- _Problem requirements_:
Below are lines of data, and only some are wanted. Please repeat exactly those from the line that has "SLC7A11 protein] (PMID 33017621)" through the line that has "- Silymarin inhibits".

- _Recorded information_:
- Fomepizole inhibits the reaction [[CYP2E1 protein results in increased metabolism of the compound] which results in increased abundance of Reactive Oxygen Species] (PMID 18845238)
- FXN protein affects the reaction [CYP2E1 protein affects the susceptibility to the compound] (PMID 33017621)
- FXN protein affects the reaction [[CYP2E1 protein affects the susceptibility to the compound] which affects the expression of GPX4 protein] (PMID 33017621)
- FXN protein affects the reaction [[CYP2E1 protein affects the susceptibility to the compound] which affects the expression of SLC7A11 protein] (PMID 33017621)
- FXN protein affects the reaction [[CYP2E1 protein affects the susceptibility to the compound] which affects the expression of VDAC2 protein] (PMID 33017621)
- FXN protein affects the reaction [ferrostatin-1 affects the reaction [CYP2E1 protein affects the susceptibility to the compound]] (PMID 33017621)
- HECTD4 protein promotes the reaction [the compound results in increased expression of CYP2E1 mRNA] (PMID 35713687)
- Hemin inhibits the reaction [the compound results in increased expression of and results in increased activity of CYP2E1 protein] (PMID 19325051)
- [Plant Extracts results in increased abundance of Polyphenols] inhibits the reaction [the compound results in increased expression of CYP2E1 protein] (PMID 19778255)
- PPP2CA protein affects the reaction [the compound results in increased expression of CYP2E1 protein] (PMID 30567741)
- PPP2R5A protein affects the reaction [the compound results in increased expression of CYP2E1 mRNA] (PMID 30567741)
- PPP2R5A protein affects the reaction [the compound results in increased expression of CYP2E1 protein] (PMID 30567741)
- Quercetin inhibits the reaction [the compound results in increased expression of and results in increased activity of CYP2E1 protein] (PMID 19325051)
- rhoifolin inhibits the reaction [the compound results in increased expression of CYP2E1 protein] (PMID 35685625)
- Silymarin inhibits the reaction [the compound results in increased expression of CYP2E1 protein] (PMID 19778255)
- Sirolimus affects the reaction [FXN protein affects the reaction [CYP2E1 protein affects the susceptibility to the compound]] (PMID 33017621)
- Tetradecanoylphorbol Acetate promotes the reaction [CYP2E1 protein results in increased susceptibility to the compound] (PMID 8798623)
- tricarbonyldichlororuthenium (II) dimer inhibits the reaction [the compound results in increased activity of CYP2E1 protein] (PMID 19325051)
- U 0126 inhibits the reaction [the compound results in increased expression of CYP2E1 mRNA] (PMID 28385499)
- U 0126 inhibits the reaction [the compound results in increased expression of CYP2E1 protein] (PMID 28385499)
- zinc protoporphyrin inhibits the reaction [Quercetin inhibits the reaction [the compound results in increased expression of and results in increased activity of CYP2E1 protein]] (PMID 19325051)
- zinc protoporphyrin inhibits the reaction [tricarbonyldichlororuthenium (II) dimer inhibits the reaction [the compound results in increased activity of CYP2E1 protein]] (PMID 19325051)
- 2-chloro-5-nitrobenzanilide promotes the reaction [the compound results in decreased expression of CYP4F2 protein] (PMID 28062356)
- alpha-Tocopherol inhibits the reaction [the compound results in decreased expression of CYP4F2 protein] (PMID 28062356)
- [[Gasoline co-treated with the compound] results in increased abundance of [Particulate Matter co-treated with Polycyclic Aromatic Hydrocarbons]] which results in decreased expression of CYP4X1 mRNA (PMID 29432896)
- [[Gasoline co-treated with the compound] results in increased abundance of [Particulate Matter co-treated with Polycyclic Aromatic Hydrocarbons]] which results in increased expression of CYSRT1 mRNA (PMID 29432896)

- _Finished exercise_:
- FXN protein affects the reaction [[CYP2E1 protein affects the susceptibility to the compound] which affects the expression of SLC7A11 protein] (PMID 33017621)
- FXN protein affects the reaction [[CYP2E1 protein affects the susceptibility to the compound] which affects the expression of VDAC2 protein] (PMID 33017621)
- FXN protein affects the reaction [ferrostatin-1 affects the reaction [CYP2E1 protein affects the susceptibility to the compound]] (PMID 33017621)
- HECTD4 protein promotes the reaction [the compound results in increased expression of CYP2E1 mRNA] (PMID 35713687)
- Hemin inhibits the reaction [the compound results in increased expression of and results in increased activity of CYP2E1 protein] (PMID 19325051)
- [Plant Extracts results in increased abundance of Polyphenols] inhibits the reaction [the compound results in increased expression of CYP2E1 protein] (PMID 19778255)
- PPP2CA protein affects the reaction [the compound results in increased expression of CYP2E1 protein] (PMID 30567741)
- PPP2R5A protein affects the reaction [the compound results in increased expression of CYP2E1 mRNA] (PMID 30567741)
- PPP2R5A protein affects the reaction [the compound results in increased expression of CYP2E1 protein] (PMID 30567741)
- Quercetin inhibits the reaction [the compound results in increased expression of and results in increased activity of CYP2E1 protein] (PMID 19325051)
- rhoifolin inhibits the reaction [the compound results in increased expression of CYP2E1 protein] (PMID 35685625)
- Silymarin inhibits the reaction [the compound results in increased expression of CYP2E1 protein] (PMID 19778255)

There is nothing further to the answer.